Posts

Emergency Water Delivery-Tijuana-San Diego County Water Authority

Water Authority Delivers Emergency Water Supply to Tijuana

Fast action by the San Diego County Water Authority and its partners is helping maintain water service in Tijuana after problems with the city’s aqueduct emerged in December.

Emergency water deliveries started last week after a coordinated effort between the Water Authority, Otay Water District, and Metropolitan Water District of Southern California (MWD). The typical multi-month approval process was compressed into a few days to avoid additional water supply shortages in Tijuana.

Agency accelerates emergency water delivery

“We’re extremely proud of how quickly the Water Authority staff worked to meet the emergency water needs of our neighbors to the south,” said Mel Katz, Water Authority Board Chair. “Coordinating with multiple agencies and getting the necessary approvals in just three days was a team effort and is a credit to the Water Resources and Operations & Maintenance departments.”

Cross-border emergency deliveries started more than 50 years ago and are governed by an agreement between the United States and Mexico to provide Tijuana with a portion of Mexico’s Colorado River supply.
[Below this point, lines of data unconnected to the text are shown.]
Path2Models BMID000000141084: Phenylalanine, tyrosine and tryptophan biosynthesis
Organism: Stackebrandtia nassauensis (strain DSM 44728 / NRRL B-16338 / NBRC 102104 / LLR-40K-21)
30 reactions and 44 genes.
The model assigns no subsystems; reactions are grouped by the KEGG pathway of their KEGG reaction. Arrows are two-way because the pipeline did not curate directions.

- H2O + D-glyceraldehyde 3-phosphate + L-tryptophan zwitterion <-> L-serine + (1S,2R)-1-C-(indol-3-yl)glycerol 3-phosphate(2-) in the intracellular. L-serine hydro-lyase [adding 1-C-(indol-3-yl)glycerol 3-phosphate; L-tryptophan and glyceraldehyde-3-phosphate-forming] (EC 4.2.1.20), encoded by Snas_2510 or Snas_2511 or MetaCyc_GHHC_1513_MONOMER or MetaCyc_GHHC_2532_MONOMER.
- indole + D-glyceraldehyde 3-phosphate <-> (1S,2R)-1-C-(indol-3-yl)glycerol 3-phosphate(2-) in the intracellular. (1S,2R)-1-C-(indol-3-yl)glycerol 3-phosphate D-glyceraldehyde-3-phosphate-lyase (EC 4.1.2.8, 4.2.1.20), encoded by Snas_2511 or MetaCyc_GHHC_1513_MONOMER or MetaCyc_GHHC_2532_MONOMER or MetaCyc_GHHC_2533_MONOMER.
- H(+) + 1-(2-carboxylatophenylamino)-1-deoxy-D-ribulose 5-phosphate(3-) <-> CO(2) + H2O + (1S,2R)-1-C-(indol-3-yl)glycerol 3-phosphate(2-) in the intracellular. 1-(2-Carboxyphenylamino)-1-deoxy-D-ribulose-5-phosphate carboxy-lyase(cyclizing) (EC 4.1.1.48), encoded by Snas_2509 or MetaCyc_GHHC_2531_MONOMER.
- H(+) + prephenate <-> CO(2) + H2O + keto-phenylpyruvate in the intracellular. prephenate hydro-lyase (decarboxylating; phenylpyruvate-forming) (EC 1.3.1.12, 4.2.1.51, 4.2.1.91), encoded by Snas_6401 or MetaCyc_GHHC_6454_MONOMER.
- H(+) + L-arogenate(1-) <-> CO(2) + H2O + L-phenylalanine in the intracellular. L-arogenate hydro-lyase (decarboxylating; L-phenylalanine-forming) (EC 4.2.1.51, 4.2.1.91), encoded by Snas_6401.
- prephenate + NAD(+) <-> NADH(2-) + CO(2) + 3-(4-hydroxyphenyl)pyruvate in the intracellular. Prephenate:NAD+ oxidoreductase(decarboxylating) (EC 1.3.1.12, 1.3.1.43, 1.3.1.52), encoded by Snas_0236 or MetaCyc_GHHC_241_MONOMER.
- 2-oxoglutarate + L-tyrosine zwitterion <-> 3-(4-hydroxyphenyl)pyruvate + L-glutamate in the intracellular. L-tyrosine:2-oxoglutarate aminotransferase (EC 2.6.1.1, 2.6.1.5, 2.6.1.57, 2.6.1.9), encoded by Snas_4950 or Snas_0289 or Snas_3996.
- CO(2) + 3-(4-hydroxyphenyl)pyruvate + NADPH <-> NADP(+) + prephenate in the intracellular. Prephenate:NADP+ oxidoreductase(decarboxylating) (EC 1.3.1.13, 1.3.1.43), encoded by Snas_0236 or MetaCyc_GHHC_241_MONOMER.
- H(+) + NADPH + 3-Dehydroshikimate <-> NADP(+) + shikimate in the intracellular. Shikimate:NADP+ 3-oxidoreductase (EC 1.1.1.25, 1.1.1.282), encoded by Snas_3875 or Snas_5094 or MetaCyc_GHHC_3902_MONOMER or MetaCyc_GHHC_5129_MONOMER.
- H(+) + 3-phosphoshikimate + ADP <-> ATP + shikimate in the intracellular. ATP:shikimate 3-phosphotransferase (EC 2.7.1.71), encoded by Snas_2995 or Snas_3142 or MetaCyc_GHHC_3021_MONOMER or MetaCyc_GHHC_3168_MONOMER.
- 3-Dehydroshikimate + pyrroloquinoline quinol(3-) <-> pyrroloquinoline quinone + shikimate in the intracellular. Shikimate:pyrroloquinoline-quinone 3-oxidoreductase (EC 1.1.5.8, 1.1.99.25), encoded by Snas_3875 or Snas_5094.
- H(+) + NADH(2-) + 3-Dehydroshikimate <-> shikimate + NAD(+) in the intracellular. shikimate:NAD+ 3-oxidoreductase (EC 1.1.1.-, 1.1.1.25, 1.1.1.282), encoded by Snas_3875 or Snas_5094.
- H2O + NAD(+) + L-phenylalanine <-> H(+) + NADH(2-) + NH4(+) + keto-phenylpyruvate in the intracellular. L-phenylalanine:NAD+ oxidoreductase (deaminating) (EC 1.4.1.20, 1.4.1.9), encoded by Snas_0289 or Snas_3996 or Snas_4950.
- H(+) + anthranilate + H2O + pyruvate <-> NH4(+) + chorismate(2-) in the intracellular. chorismate pyruvate-lyase (amino-accepting; anthranilate-forming) (EC 4.1.3.27), encoded by Snas_0686.
- chorismate(2-) + phosphate <-> 5-O-(1-carboxylatovinyl)-3-phosphonatoshikimate in the intracellular. 5-O-(1-Carboxyvinyl)-3-phosphoshikimate phosphate-lyase (chorismate-forming) (EC 4.2.3.5), encoded by Snas_3141 or MetaCyc_GHHC_3167_MONOMER.
- 3-phosphoshikimate + phosphoenolpyruvate <-> 5-O-(1-carboxylatovinyl)-3-phosphonatoshikimate + phosphate in the intracellular. Phosphoenolpyruvate:3-phosphoshikimate 5-O-(1-carboxyvinyl)-transferase (EC 2.5.1.19), encoded by Snas_5192 or MetaCyc_GHHC_5227_MONOMER.
- H(+) + anthranilate + pyruvate + L-glutamate <-> chorismate(2-) + L-glutamine zwitterion in the intracellular. Chorismate pyruvate-lyase (amino-accepting) (EC 4.1.3.27), encoded by Snas_0686 or MetaCyc_GHHC_697_MONOMER or MetaCyc_GHHC_6183_MONOMER.
- chorismate(2-) <-> prephenate in the intracellular. Chorismate pyruvatemutase (EC 5.4.99.5), encoded by Snas_6087 or MetaCyc_GHHC_6135_MONOMER.
- H2O + dioxygen + L-phenylalanine <-> NH4(+) + keto-phenylpyruvate + hydrogen peroxide in the intracellular. L-Phenylalanine:oxygen oxidoreductase (deaminating) (EC 1.4.3.2), encoded by Snas_0289 or Snas_3996 or Snas_4950.
- H(+) + H2O + dioxygen + L-tyrosine zwitterion <-> H(+) + NH4(+) + 3-(4-hydroxyphenyl)pyruvate + hydrogen peroxide in the intracellular. L-Tyrosine:oxygen oxidoreductase (deaminating) (EC 1.4.3.2), encoded by Snas_0289 or Snas_3996 or Snas_4950.
- pyruvate + L-tyrosine zwitterion <-> 3-(4-hydroxyphenyl)pyruvate + L-alanine zwitterion in the intracellular. L-tyrosine:pyruvate aminotransferase (EC 2.6.1.58), encoded by Snas_0289 or Snas_3996 or Snas_4950.
- pyruvate + L-phenylalanine <-> keto-phenylpyruvate + L-alanine zwitterion in the intracellular. L-phenylalanine:pyruvate aminotransferase (EC 2.6.1.58), encoded by Snas_0289 or Snas_3996 or Snas_4950.
- 2-oxoglutarate + L-phenylalanine <-> keto-phenylpyruvate + L-glutamate in the intracellular. L-Phenylalanine:2-oxoglutarate aminotransferase (EC 2.6.1.1, 2.6.1.24, 2.6.1.42, 2.6.1.5, 2.6.1.57, 2.6.1.58, 2.6.1.60, 2.6.1.7, 2.6.1.9), encoded by Snas_0289 or Snas_3996 or Snas_4950.
- H2O + L-tryptophan zwitterion <-> indole + L-serine in the intracellular. L-serine hydro-lyase (adding indole; L-tryptophan-forming) (EC 4.2.1.122, 4.2.1.20), encoded by Snas_2510 or Snas_2511 or MetaCyc_GHHC_1513_MONOMER or MetaCyc_GHHC_2532_MONOMER.
- H2O + D-erythrose 4-phosphate(2-) + phosphoenolpyruvate <-> 7-phospho-2-dehydro-3-deoxy-D-arabino-heptonate + phosphate in the intracellular. Phosphoenolpyruvate:D-erythrose-4-phosphate C-(1-carboxyvinyl)transferase (phosphate hydrolysing, 2-carboxy-2-oxoethyl-forming) (EC 2.5.1.54, 4.1.2.15), encoded by Snas_3347 or Snas_5038 or MetaCyc_GHHC_3373_MONOMER or MetaCyc_GHHC_4550_MONOMER or MetaCyc_GHHC_5072_MONOMER.
- (-)-3-dehydroquinate + phosphate <-> 7-phospho-2-dehydro-3-deoxy-D-arabino-heptonate in the intracellular. 2-Dehydro-3-deoxy-D-arabino-heptonate 7-phosphate phosphate-lyase (cyclyzing) (EC 4.2.3.4, 4.6.1.3), encoded by Snas_3142 or MetaCyc_GHHC_5722_MONOMER.
- anthranilate + 5-phosphoribosyl diphosphate <-> diphosphate(3-) + N-(5-phosphonato-beta-D-ribosyl)anthranilate in the intracellular. N-(5-Phospho-D-ribosyl)anthranilate:pyrophosphate phosphoribosyl-transferase (EC 2.4.2.18), encoded by Snas_4122 or MetaCyc_GHHC_4150_MONOMER.
- N-(5-phosphonato-beta-D-ribosyl)anthranilate <-> 1-(2-carboxylatophenylamino)-1-deoxy-D-ribulose 5-phosphate(3-) in the intracellular. N-(5-Phospho-beta-D-ribosyl)anthranilate ketol-isomerase (EC 5.3.1.24), encoded by Snas_3992 or MetaCyc_GHHC_4020_MONOMER.
- H2O + 3-Dehydroshikimate <-> (-)-3-dehydroquinate in the intracellular. 3-Dehydroquinate hydro-lyase (EC 4.2.1.10), encoded by Snas_3143 or MetaCyc_GHHC_3169_MONOMER.
- 3-Dehydroshikimate <-> H2O + 3,4-dihydroxybenzoate in the intracellular. 3-dehydroshikimate hydro-lyase (EC 4.2.1.118), encoded by MetaCyc_GHHC_5130_MONOMER.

The Water Authority provides emergency water deliveries to Mexico through a cross-border connection in Otay Mesa. These deliveries use Water Authority, Otay Water District, and MWD facilities to transport the emergency supplies from the Colorado River to Mexico, which pays transportation costs on deliveries to Tijuana and provides funds for meter connection upkeep. Deliveries are typically planned months in advance due to the number of government agencies involved.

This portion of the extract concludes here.